The Truth about Shade: Our dogs have a favorite tree that they lay beneath and we took comfort that they can stay cool there. It’s not the shade of the tree that keeps them cool; actually, shade offers little to no protection on a sunny day. They stay cool because of the ground they’re lying on – it’s very cool to the touch and it would take days of direct heat to warm it up and that doesn’t happen in that area of our yard.
Change the Water Regularly: We change our dogs water twice a day, morning and evening, because it can’t sit too long, because the water warms up and bacteria growth is faster in warmer (hot) water.

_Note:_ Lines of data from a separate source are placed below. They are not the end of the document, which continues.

AGORA2 Corynebacterium sp HFH0082: Exchange/demand reaction
Organism: Corynebacterium sp HFH0082
111 reactions and 100 genes.

1. Demand for ATP, Cytosolic (DM_atp_c_)
   ATP + H2O -> ADP + H+ + phosphate  (cytosol)

2. DNA replication (dreplication)
   -> DNA replication  (cytosol)
   Genes: unknown gene and HMPREF1206_RS02025 and HMPREF1206_RS02765 and (HMPREF1206_RS00480 or HMPREF1206_RS03140) and HMPREF1206_RS08200 and unknown gene and HMPREF1206_RS03165 and HMPREF1206_RS05275 and HMPREF1206_RS06130 and HMPREF1206_RS07480 and unknown gene and HMPREF1206_RS06510 and HMPREF1206_RS08870 and unknown genes and HMPREF1206_RS09535 and HMPREF1206_RS02005 and HMPREF1206_RS04385 and HMPREF1206_RS02050 and (HMPREF1206_RS01820 or HMPREF1206_RS05060) and HMPREF1206_RS02010 and HMPREF1206_RS08195 and unknown gene

3. Protein biosynthesis (pbiosynthesis)
   -> Protein biosynthesis  (cytosol)
   Genes: HMPREF1206_RS04010 and HMPREF1206_RS06575 and HMPREF1206_RS03875 and HMPREF1206_RS03935 and unknown gene and HMPREF1206_RS06620 and HMPREF1206_RS06150 and HMPREF1206_RS03780 and HMPREF1206_RS03790 and HMPREF1206_RS04840 and HMPREF1206_RS03940 and HMPREF1206_RS03755 and HMPREF1206_RS05210 and HMPREF1206_RS06535 and unknown gene and HMPREF1206_RS03955 and unknown gene and HMPREF1206_RS03880 and HMPREF1206_RS04015 and HMPREF1206_RS05280 and HMPREF1206_RS06795 and HMPREF1206_RS06145 and HMPREF1206_RS08465 and HMPREF1206_RS00520 and HMPREF1206_RS07365 and HMPREF1206_RS08370 and HMPREF1206_RS08460 and HMPREF1206_RS10460 and HMPREF1206_RS08445 and HMPREF1206_RS05940 and HMPREF1206_RS03735 and HMPREF1206_RS00735 and HMPREF1206_RS06185 and HMPREF1206_RS03765 and HMPREF1206_RS03860 and HMPREF1206_RS03850 and HMPREF1206_RS01825 and HMPREF1206_RS03945 and HMPREF1206_RS03710 and HMPREF1206_RS03705 and HMPREF1206_RS04290 and HMPREF1206_RS01860 and HMPREF1206_RS03870 and HMPREF1206_RS08450 and unknown gene and HMPREF1206_RS03805 and HMPREF1206_RS03695 and HMPREF1206_RS07490 and HMPREF1206_RS07350 and HMPREF1206_RS03795 and HMPREF1206_RS01815 and HMPREF1206_RS05215 and HMPREF1206_RS03800 and HMPREF1206_RS02000 and HMPREF1206_RS03775 and HMPREF1206_RS01615 and HMPREF1206_RS08930 and HMPREF1206_RS07340 and HMPREF1206_RS03855 and HMPREF1206_RS03785 and HMPREF1206_RS07235 and HMPREF1206_RS03885 and HMPREF1206_RS03890 and HMPREF1206_RS10465 and HMPREF1206_RS03895 and unknown gene and HMPREF1206_RS10355 and HMPREF1206_RS06305 and HMPREF1206_RS03760 and HMPREF1206_RS10475 and HMPREF1206_RS00670 and HMPREF1206_RS10450 and HMPREF1206_RS03740 and HMPREF1206_RS03770 and HMPREF1206_RS10470 and HMPREF1206_RS10455 and HMPREF1206_RS05185

4. RNA transcription (rtranscription)
   -> RNA transcription  (cytosol)
   Genes: HMPREF1206_RS03725 and HMPREF1206_RS03720 and HMPREF1206_RS01930 and unknown gene and HMPREF1206_RS03950 and HMPREF1206_RS06745 and HMPREF1206_RS06485 and unknown genes and HMPREF1206_RS01995 and HMPREF1206_RS07085 and unknown gene and HMPREF1206_RS06545

Boundary reactions, cytosol, leaves the system: 4-Hydroxy-benzyl alcohol; 5-deoxyribose; Biotin; teichuronic acid (GlcA + GalNac, 45 repeating unit).

Boundary reactions, extracellular space, both ways: meso-2,6-Diaminoheptanedioate; 4-hydroxybenzoate; Acetate; N-acetyl-D-glucosamine; Adenosylcobalamin; L-alanyl-L-aspartate; L-alanyl-L-glutamine; L-alanyl-L-glutamate; L-alanylglycine; L-alanyl-L-histidine; L-alanyl-L-leucine; L-alanyl-L-threonine; L-arabinose; Arbutin; L-arginine; L-asparagine; L-aspartate; Biotin; benzoate; Benzamide; calcium(2+); Cob(I)alamin; Cob(II)alamin; Cadmium; L-cysteinylglycine; Choline; Citrate; Chloride; Carbon dioxide; Co2+; Cu2+; Gemcitabine; 2,2-Difluorodeoxyuridine; Fe2+; Fe3+; Folate; Formate; D-Fructose; galactitol; D-Glucosamine; D-glucose; L-glutamine; L-glutamate; Glycyl-L-asparagine; Glycyl-L-aspartate; Glycerol; Glycerol 3-phosphate; Gly-Cys; Glycyl-L-glutamine; Glycyl-L-glutamate; Glycylleucine; Glycyl-L-methionine; Glycylphenylalanine; Glycylproline; Glycyl-L-tyrosine; proton; Water; Hg2+; Hypoxanthine; L-isoleucine; potassium; L-leucine; L-lysine; Maltose; D-Mannose; D-Methionine; L-methionine; L-methionyl-L-alanine; L-methionine-R-sulfoxide; L-Methionine Sulfoxide; magnesium; Mn2+; D-Mannitol; Menaquinone 7; Sodium; Ammonium; Nitrite; O2; octadecanoate (n-C18:0); oxalate(2-); Lead; Protoheme; hydrogenphosphate; Diphosphate; L-proline; Putrescine; Salicin; D-glucitol; L-serine; sulfate; Spermidine; Succinate; Sucrose; Thiamin; Trehalose; L-tryptophan; L-tyrosine; uracil; L-valine; Xanthine; Zinc.

Boundary reactions, cytosol, both ways: Produced biomass; Peptidoglycan polymer (n-1 subunits).
Generation of precursor metabolites and energy

Organism: Vicia faba var. faba
Source: Plant Reactome R-VFA-2961031; GO: generation of precursor metabolites and energy (GO:0006091)

Inferred computationally, by protein orthology, from the curated rice pathway; names of forms and residue numbers follow that pathway's proteins.

Parent pathway: Metabolism and regulation
Sub-pathways:
- Mitochondrial pyruvate metabolism
- TCA cycle (plant)

Genes (sub-pathways included) (20): Vfaba.Hedin2.R1.1g089440, Vfaba.Hedin2.R1.1g274640, Vfaba.Hedin2.R1.1g350360, Vfaba.Hedin2.R1.1g352400, Vfaba.Hedin2.R1.1g360400, Vfaba.Hedin2.R1.2g164280, Vfaba.Hedin2.R1.3g002760, Vfaba.Hedin2.R1.3g048680, Vfaba.Hedin2.R1.3g100480, Vfaba.Hedin2.R1.3g234400, Vfaba.Hedin2.R1.4g012880, Vfaba.Hedin2.R1.4g028200, Vfaba.Hedin2.R1.4g079600, Vfaba.Hedin2.R1.4g109280, Vfaba.Hedin2.R1.4g119440, Vfaba.Hedin2.R1.4g200360, Vfaba.Hedin2.R1.5g013640, Vfaba.Hedin2.R1.5g027120, Vfaba.Hedin2.R1.5g065160, Vfaba.Hedin2.R1.Ung024320
- 12,13-hydroxyoctadec-9(z)-enoate + UDP-glucuronate → 12-hydroxy-13-O-D-glucuronoside-octadec-(9Z)-enoate + H+ + UDP in the endoplasmic reticulum. HMR_2468 (EC 2.4.1.17), encoded by ENSCCRG00000000676 or ENSCCRG00000002244 or ENSCCRG00000002246 or ENSCCRG00000002249 or ENSCCRG00000002257 or ENSCCRG00000002261 or ENSCCRG00000002272 or ENSCCRG00000007584 or ENSCCRG00000007591 or ENSCCRG00000010451 or ENSCCRG00000011680 or ENSCCRG00000011684 or ENSCCRG00000011954 or ENSCCRG00000012994 or ENSCCRG00000013234 or ENSCCRG00000013235 or ENSCCRG00000017452 or ugt5d1 or ENSCCRG00000021381 or ENSCCRG00000021383 or ENSCCRG00000021389 or ENSCCRG00000022664 or ENSCCRG00000026369 or ugt5g2 or ENSCCRG00000026763 or ENSCCRG00000030319 or ENSCCRG00000030325 or ENSCCRG00000035285 or ENSCCRG00000035287 or ENSCCRG00000035296 or ENSCCRG00000040585 or ENSCCRG00000040702 or ENSCCRG00000042170 or ENSCCRG00000043491 or ENSCCRG00000043666 or ENSCCRG00000052405. PMID 10933884.
- 12,13-hydroxyoctadec-9(z)-enoate + UDP-glucuronate → 12-O-D-glucuronoside-13-hydroxyoctadec-(9Z)-enoate + H+ + UDP in the endoplasmic reticulum. HMR_2470 (EC 2.4.1.17), encoded by ENSCCRG00000000676 or ENSCCRG00000002244 or ENSCCRG00000002246 or ENSCCRG00000002249 or ENSCCRG00000002257 or ENSCCRG00000002261 or ENSCCRG00000002272 or ENSCCRG00000007584 or ENSCCRG00000007591 or ENSCCRG00000010451 or ENSCCRG00000011680 or ENSCCRG00000011684 or ENSCCRG00000011954 or ENSCCRG00000012994 or ENSCCRG00000013234 or ENSCCRG00000013235 or ENSCCRG00000017452 or ugt5d1 or ENSCCRG00000021381 or ENSCCRG00000021383 or ENSCCRG00000021389 or ENSCCRG00000022664 or ENSCCRG00000026369 or ugt5g2 or ENSCCRG00000026763 or ENSCCRG00000030319 or ENSCCRG00000030325 or ENSCCRG00000035285 or ENSCCRG00000035287 or ENSCCRG00000035296 or ENSCCRG00000040585 or ENSCCRG00000040702 or ENSCCRG00000042170 or ENSCCRG00000043491 or ENSCCRG00000043666 or ENSCCRG00000052405. PMID 10933884.
- 12,13-epoxy-9-alkoxy-(10E)-octadecenoate + H+ ⇌ octanoate radical + trans-4,5-epoxy-(2E)-decenal in the cytosol. HMR_2448, no gene assigned. PMID 11742529.
- 12,13-epoxy-9-alkoxy-(10E)-octadecenoate + H2O → 9,10-12,13-diepoxy-octadecanoate + hydroxide in the cytosol. HMR_2449, no gene assigned. PMID 11686005, 11408659.
- 9,10-12,13-diepoxy-octadecanoate + O2 → 1-hydroperoxy-8-carboxyoctyl-3,4-epoxynon-(2E)-enyl-ether in the cytosol. HMR_2450, no gene assigned. PMID 11686005, 11408659.
- 9,10-12,13-diepoxy-octadecanoate → 12,13-epoxy-9-alkoxy-(10E)-octadecenoate + H+ in the cytosol. RE3410C (EC 4.2.1.17), no gene assigned. PMID 11408659, 11686005.
Organism: Lolium perenne
Source: MapMan bin assignment (PLAZA 5.0)

Genes assigned to this bin (1):
- V3.Lp_chr4_0G15364

MapMan bin: RNA processing > RNA modification > acetylation > adaptor protein
Identifier: 16.5.9.2
Parent terms: is a RNA processing > RNA modification > acetylation
Pathway: Benzoate degradation - Rhodanobacter glycinis
KEGG pathway rgl00362
Organism: Rhodanobacter glycinis (Prokaryotes > Bacteria > other Gammaproteobacteria > Rhodanobacter)
Only part of this genome's gene assignments is listed here.
Class: Metabolism > Xenobiotics biodegradation and metabolism

Reactions
- 2-Hydroxy-2,4-pentadienoate => 4-Hydroxy-2-oxopentanoate. 2-Hydroxy-2,4-pentadienoate + H2O <=> 4-Hydroxy-2-oxopentanoate (R02601, EC 4.2.1.80). Catalysed by 2-oxopent-4-enoate/cis-2-oxohex-4-enoate hydratase: CS053_01760.
- 4-Hydroxy-2-oxopentanoate => Acetaldehyde + Pyruvate. Acetaldehyde + Pyruvate <=> 4-Hydroxy-2-oxopentanoate (R00750, EC 4.1.3.39). Catalysed by 4-hydroxy-2-oxovalerate/4-hydroxy-2-oxohexanoate aldolase: dmpG (CS053_01770).
- Acetaldehyde <=> Acetyl-CoA. Acetaldehyde + CoA + NAD+ <=> Acetyl-CoA + NADH + H+ (R00228, EC 1.2.1.10). Catalysed by acetaldehyde/propanal dehydrogenase: CS053_01765.
- 2-Hydroxymuconate semialdehyde => 2-Hydroxymuconate. 2-Hydroxymuconate semialdehyde + NAD+ + H2O <=> 2-Hydroxymuconate + NADH + H+ (R02762, EC 1.2.1.85). Catalysed by aminomuconate-semialdehyde/2-hydroxymuconate-6-semialdehyde dehydrogenase: CS053_06000.
- 3-Hydroxypimeloyl-CoA => 3-Oxopimeloyl-CoA. 3-Hydroxypimeloyl-CoA + NAD+ <=> 3-Oxopimeloyl-CoA + NADH + H+ (R05305, EC 1.1.1.35). Catalysed by 3-hydroxyacyl-CoA dehydrogenase / enoyl-CoA hydratase / 3-hydroxybutyryl-CoA epimerase: CS053_14030.
- Glutaryl-CoA => Crotonoyl-CoA. Glutaryl-CoA + Electron-transferring flavoprotein <=> Crotonoyl-CoA + Reduced electron-transferring flavoprotein + CO2 (R02488, EC 1.3.8.6). Catalysed by glutaryl-CoA dehydrogenase: CS053_08115.
- Crotonoyl-CoA => (S)-3-Hydroxybutanoyl-CoA. (S)-3-Hydroxybutanoyl-CoA <=> Crotonoyl-CoA + H2O (R03026, EC 4.2.1.17). Catalysed by 3-hydroxyacyl-CoA dehydrogenase / enoyl-CoA hydratase / 3-hydroxybutyryl-CoA epimerase: CS053_14030.
- Acetoacetyl-CoA => Acetyl-CoA. 2 Acetyl-CoA <=> CoA + Acetoacetyl-CoA (R00238, EC 2.3.1.9). Catalysed by acetyl-CoA C-acetyltransferase: CS053_01840, CS053_01880, CS053_06355, CS053_14025, CS053_18255.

Cracking the Window: By the way, did you know that cracking the window “a little bit” does very little to reduce the temperature inside a parked car. It takes only ten minutes for the interior of a car to reach 102 degrees on an average 85 degree day and in thirty minutes, that temperature can reach 120 degrees. I shared this with a guy who was planning to leave two dogs in his car while he shopped at Costco – he took his dogs back home instead.
Symptoms of heat stress: Symptoms of heat stress include excessive thirst, heavy panting, glazed eyes, vomiting, restlessness, excessive thirst, lethargy, fever, dizziness, a rapid heartbeat, profuse drooling or salivating and unconsciousness.
If an animal does show signs of heat stress, gradually lower their body temperature and get them to a vet immediately.
Dogs need sunscreen too: “Just like humans, cats and dogs can get sunburned, especially if he/she has light-colored hair. Animal sunburns can cause the same problems as that of humans: peeling, redness and even cancer. As skin cancer in pets is a serious concern, purchasing pet-friendly sun screen can go a long way in protecting the health of your pet when the heat kicks in. Places that are easy to forget, but prone to burning are: inside the nostrils, tip of nose, around your dog’s lips and the inside of ears for dogs with stand-up ears.” ~ Heidi Ganahl, the CEO and Founder of Camp Bow Wow
The bonus you’ll find when exercising your dog is that your dog isn’t the only one getting exercised! Our Sydney isn’t the only one who has lost weight.